Loretta met Anna and Sam the day she saved Sam’s life.

Anna and Sam were old. She was 80 and he was 89. Loretta would see Anna from time to time when she went to swim at her neighbor Elaine’s pool. One day she stopped by as the two women were convincing the old guy to take a swim. He finally got in, was dog-paddling along with a big grin on his face when he had a seizure. The other two women were in the shallow end and didn’t notice. Loretta jumped in, shoes and all, pulled him to the steps and up out of the pool. He didn’t need resuscitation but he was disoriented and frightened. He had some medicine to take, for epilepsy, and they helped him dry off and dress. They all sat around for a while until they were sure he was fine and could walk to their house, just down the block. Anna and Sam kept thanking Loretta for saving his life, and insisted that she go to lunch at their house the next day.

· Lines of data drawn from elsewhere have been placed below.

ATAD5, TEFM, NF1, MIR4733HG, MIR4733, UTP6, LRRC37B, ENSG00000264300, RHOT1, LNCMB1, ZNF207, MIR632, PSMD11, CDK5R1, LIG3, RFFL, RAD51D, NLE1, ENSG00000267321, AP2B1, ENSG00000275688, CCL15, LOC105371749, ZNHIT3, PIGW,
MYO19, MRM1, AATF, ACACA, TADA2A, SYNRG, AC243585.2, MRPL45, SRCIN1, EPOP, CISD3, PCGF2, PSMB3, CWC25, MIR4727, RPL23, SNORA21, LASP1, MIR6779, PLXDC1, RPL19, FBXL20, AC005288.1, CDK12, PNMT,
ERBB2, MIEN1, GRB7, IKZF3, PSMD3, NR1D1, MSL1, CASC3, WIPF2, CDC6, RARA, ENSG00000287644, IGFBP4, ENSG00000279775, SMARCE1, AC073508.3, KRTAP3-1, KRT19, EIF1, P3H4, FKBP10, NT5C3B, KLHL11, ACLY, ODAD4,
NKIRAS2, ENSG00000267658, GHDC, STAT5B, STAT5A, STAT3, ATP6V0A1, NAGLU, ENSG00000266929, MLX, PSMC3IP, AC067852.5, TUBG1, RETREG3, CNTNAP1, CCR10, EZH1, CNTD1, COA3, PSME3, AOC3, AOC4P, LINC00671, G6PC1, RPL27,
IFI35, VAT1, RND2, ENSG00000267595, BRCA1, NBR1, ENSG00000267002, ENSG00000267340, LOC124904138, ENSG00000279602, ARL4D, DHX8, ETV4, DUSP3, MPP2, ENSG00000267166, AC007993.2, ENSG00000261514, TMEM101, LSM12, G6PC3, ATXN7L3, UBTF, SLC25A39, LOC124904009,
GRN, GPATCH8, EFTUD2, DNAAF19, NMT1, DCAKD, PLCD3, ACBD4, HEXIM1, AC142472.1, HEXIM2-AS2, ENSG00000233483, ENSG00000267278, MAP3K14, ENSG00000267446, PLEKHM1, ENSG00000264070, ENSG00000291175, MAPT, KANSL1, KANSL1-AS1, ENSG00000289729, WNT3, GOSR2, ENSG00000261886,
ENSG00000262633, ENSG00000262879, ITGB3, ENSG00000259753, ENSG00000228782, ENSG00000291120, KPNB1, KPNB1-DT, SCRN2, PNPO, ENSG00000234494, CDK5RAP3, NFE2L1, NFE2L1-DT, CBX1, TTLL6, ATP5MC1, SNF8, ENSG00000289021, ZNF652, ZNF652-AS1, PHB1, NXPH3, SPOP, FAM117A,
KAT7, DLX4, AC009720.1, PDK2, ENSG00000250282, XYLT2, MRPL27, EME1, LRRC59, ACSF2, RSAD1, SPATA20, AC005921.2, LUC7L3, TOB1, TOB1-AS1, AC005920.4, NME1-NME2, NME1, NME2, MBTD1, UTP18, HLF, TRIM25, AC015912.3,
AKAP1, AKAP1-DT, MRPS23, ENSG00000280233, SRSF1, ENSG00000266086, ENSG00000279069, MKS1, LPO, LOC105371841, SUPT4H1, RNF43, ENSG00000285897, MTMR4, LOC124904154, RNVU1-34, RAD51C, TEX14, IGBP1C, TRIM37, LOC124904039, YPEL2, MIR4729, DHX40, CLTC,
AC091271.1, VMP1, PTRH2, TUBD1, RPS6KB1, LOC100996660, AC025048.7, AC025048.1, USP32, APPBP2, ENSG00000259349, PPM1D, BCAS3, TBX2, AC005746.2, ENSG00000267280, BRIP1, MED13, ENSG00000289293, METTL2A, KCNH6, TACO1, MAP3K3, STRADA, CCDC47,
DDX42, PSMC5, FTSJ3, TCAM1P, SNORD104, SNHG25, SNORA50C, ENSG00000281311, TEX2, DDX5, CEP95, LRRC37A3, AMZ2P1, GNA13, RGS9, AXIN2, CEP112, PRKCA, PSMD12, PITPNC1, BPTF, C17orf58, AMZ2, AC005332.4, ENSG00000290793,
AC005332.1, ARSG, AC007780.1, WIPI1, ABCA5, MAP2K6, SOX9, SOX9-AS1, ENSG00000288605, ENSG00000227036, ENSG00000266501, SLC39A11, COG1, CPSF4L, GPRC5C, RAB37, NHERF1, ENSG00000266036, MIR3615, NAT9, SLC38A12, USH1G, OTOP2, HID1, MRPL58,
ATP5PD, KCTD2, SLC16A5, NT5C, ENSG00000279035, JPT1, NUP85, MIF4GD, MIF4GD-DT, SLC25A19, TMEM94, LLGL2, MYO15B, ERLN, RECQL5, SAP30BP, H3-3B, WBP2, ACOX1, TEN1, TEN1-CDK3, CDK3, EVPL, EXOC7, FOXJ1,
RNF157-AS1, UBALD2, SPHK1, AANAT, UBE2O, SNHG16, AC015802.4, LOC105274304, JMJD6, METTL23, MFSD11, SRSF2, MIR636, SEC14L1, SNHG20, SCARNA16, MIR6516, SEPTIN9, SEPTIN9-DT, AC111182.1, TNRC6C, TK1, AFMID, ENSG00000283914, ENSG00000279886,
SOCS3, SOCS3-DT, PGS1, LOC124900399, SCAT1, CYTH1, USP36, LGALS3BP, CANT1, CBX8, ENSG00000262772, CBX4, AC100791.1, AC116025.2, CCDC40, TBC1D16, GAA, EIF4A3, ENSG00000279259, SLC26A11, SGSH, AC120024.1, RPTOR, ENSG00000289764, BAIAP2,
CEP131, TEPSIN, NDUFAF8, RENO1, AC110285.5, ACTG1, ENSG00000289182, AC139149.1, FAAP100, HGS, ARL16, AC139530.1, ENSG00000262660, MRPL12, SLC25A10, MCRIP1, P4HB, AC145207.2, ARHGDIA, ANAPC11, ALYREF, NPB, PCYT2, SIRT7, MAFG,
MILIP, PYCR1, ASPSCR1, LRRC45, CENPX, DCXR, DCXR-DT, DUS1L, FASN, SLC16A3, AC132872.1, LINC01970, TEX19, UTS2R, CYBC1, AC132938.6, NARF, NARF-AS2, ENSG00000279744, FOXK2, WDR45B, ENSG00000279613, FN3KRP, ENSG00000263063, TBCD,
QTGAL, MIR8078, ROCK1P1, USP14, CLUL1, TYMS, ENSG00000176912, ENOSF1, YES1, AP000894.4, ENSG00000266575, NDC80, METTL4, SMCHD1, CBX3P2, LPIN2, TGIF1, ENSG00000262001, DLGAP1-AS6, LINC00667, ENSG00000264575, AP001496.2, ZBTB14, MIR3976HG, PTPRM,
LOC124904242, MTCL1, NDUFV2, ENSG00000265257, ENSG00000288939, ANKRD12, NDUFV2-AS1, TWSG1, TWSG1-DT, AP001033.3, RALBP1, VAPA, NAPG, PIEZO2, GNAL, CHMP1B, AP005137.2, MPPE1, AP001269.4, IMPA2, ENSG00000266955, ENSG00000280302, ENSG00000289550, TUBB6, PRELID3A,
SPIRE1, CEP76, PSMG2, PTPN2, SEH1L, CEP192, ENSG00000266969, ENSG00000267656, RNMT, MIMS1, RPL36AP49, ZNF519, ANKRD20A5P, CYP4F35P, ENSG00000283294, ESCO1, SNRPD1, ABHD3, MIB1, CABLES1, AC011731.1, SLC35D4, RIOK3, RMC1, NPC1,
IMPACT, SS18, TAF4B, AC090206.1, DSC2, ENSG00000265888, TRAPPC8, AC009831.1, RNF125, ENSG00000263917, RNF138, ENSG00000265008, GAREM1, LOC112268208, DTNA, MAPRE2, ZNF397, ZNF24, ZNF396, GALNT1, RMP24, ENSG00000278986, RPRD1A, ELP2, SLC39A6,
ENSG00000288917, TPGS2, KIAA1328, LINC01902, PIK3C3, SETBP1, SETBP1-DT, EPG5, ATP5F1A, ARK2N, PIAS2, KATNAL2, SMAD2, CTIF, SMAD7, DYM, C18orf32, AC100778.3, MIR1539, ACAA2, SCARNA17, ENSG00000252139, ENSG00000267322, CFAP53, MBD1,
CXXC1, MRO, ME2, ELAC1, ENSG00000267699, MEX3C, MBD2, POLI, ENSG00000277324, C18orf54, STARD6, CCDC68, TXNL1, WDR7, NARS1, ATP8B1-AS1, NEDD4L, MALT1, MALT1-AS1, SEC11C, LMAN1, ZCCHC2, AC064801.1, BCL2, KDSR,
VPS4B, TMX3, DOK6, ENSG00000279221, RTTN, LOC105372180, TIMM21, FBXO15, CYB5A, AC090398.2, CNDP2, ZNF407, ZNF407-AS1, AC015819.2, PTGR3, TSHZ1, ZNF516-AS1, ZNF516-DT, ZNF236, ZNF236-DT, CTDP1, CTDP1-DT, AC068473.5, AC021594.2, SLC66A2,
HSBP1L1, TXNL4A, RBFA, AC090360.1, ADNP2, MIER2, SHC2, MADCAM1, TPGS1, ENSG00000266933, CDC34, BSG, ENSG00000267751, ENSG00000267036, POLRMT, RNF126, AC004156.1, FSTL3, PALM, MISP, ENSG00000267530, LOC101928450, PTBP1, KISS1R, ARID3A,
WDR18, TMEM259, RNU6-2, ABCA7, ENSG00000279753, ARHGAP45, POLR2E, SBNO2, ATP5F1D, MIDN, ENSG00000288704, CIRBP, CIRBP-AS1, FAM174C, PWWP3A, ENSG00000279488, NDUFS7, DAZAP1, RPS15, C19orf25, REEP6, PCSK4, MEX3D, MBD3, UQCR11,
ENSG00000267059, TCF3, ATP8B3, REXO1, AC012615.4, KLF16, AC012615.1, ABHD17A, ADAT3, SCAMP4, CSNK1G2, IZUMO4, MOB3A, AP3D1, DOT1L, PLEKHJ1, SF3A2, MIR6789, OAZ1, ENSG00000273734, SPPL2B, LSM7, TIMM13, AC092068.3, SGTA,
THOP1, ZNF555, ZNF57, ZNF77, ENSG00000288906, TLE6, TLE2, TLE5, GNA11, NCLN, NFIC, DOHH, FZR1, MFSD12, AC005786.2, HMG20B, CACTIN, TJP3, APBA3, MRPL54, PIAS4, ZBTB7A, MAP2K2, SIRT6, ANKRD24,
YJU2, ENSG00000280247, STAP2, SH3GL1, CHAF1A, UBXN6, AC011498.1, MYDGF, DPP9, ENSG00000290068, TICAM1, PLIN3, KDM4B, PTPRS, SAFB2, SAFB, RPL36, CATSPERD, LONP1, DUS3L, ENSG00000289543, NDUFA11, VMAC, ENSG00000267314, ENSG00000267740,
RANBP3, RANBP3-DT, RFX2, MLLT1, ALKBH7, GTF2F1, ENSG00000214347, MIR6790, KHSRP, SLC25A23, CRB3, TNFSF14, INSR, ARHGEF18, ENSG00000267852, MCOLN1, PNPLA6, XAB2, PET100, ENSG00000268400, STXBP2, AC008763.1, TRAPPC5, EVI5L, MAP2K7,
AC010336.1, AC010336.2, SNAPC2, CTXN1, ENSG00000269139, TIMM44, AC010336.8, ELAVL1, ENSG00000289255, CERS4, AC022146.2, CD320, ANGPTL4, MARCHF2, HNRNPM, ENSG00000279827, ZNF414, ZNF558, MBD3L1, AC008734.2, ZNF561, ZNF561-AS1, ZNF562, ENSG00000196605, FBXL12,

It happened that she wasn’t working for the next few days. She had taken three days off without pay because she had a lot of things that needed doing. Lunch with them would mean going all the way back to Berkeley from the city, and not finishing everything in one day, as she had planned.

She often felt helpless in situations like this. The kind where you say to yourself, Gosh, it’s the least I can do, they are so nice. If you don’t do it you feel guilty and if you do you feel like a wimp.

Hours later, exhausted, she would drive home to her house in Oakland, saying to herself that she couldn’t keep on doing this.

She stopped being in a bad mood the minute she was inside their apartment. It was sunny and open, like an old house in Mexico, where they had lived most of their lives. Anna had been an archaeologist and Sam an engineer. They had worked together every day at Teotihuacan and other sites. Their apartment was filled with fine pottery and photographs, a wonderful library. Downstairs, in the backyard was a large vegetable garden, many fruit trees, berries. Loretta was amazed that the two birdlike, frail people did all the work themselves. Both of them used canes, and walked with much difficulty.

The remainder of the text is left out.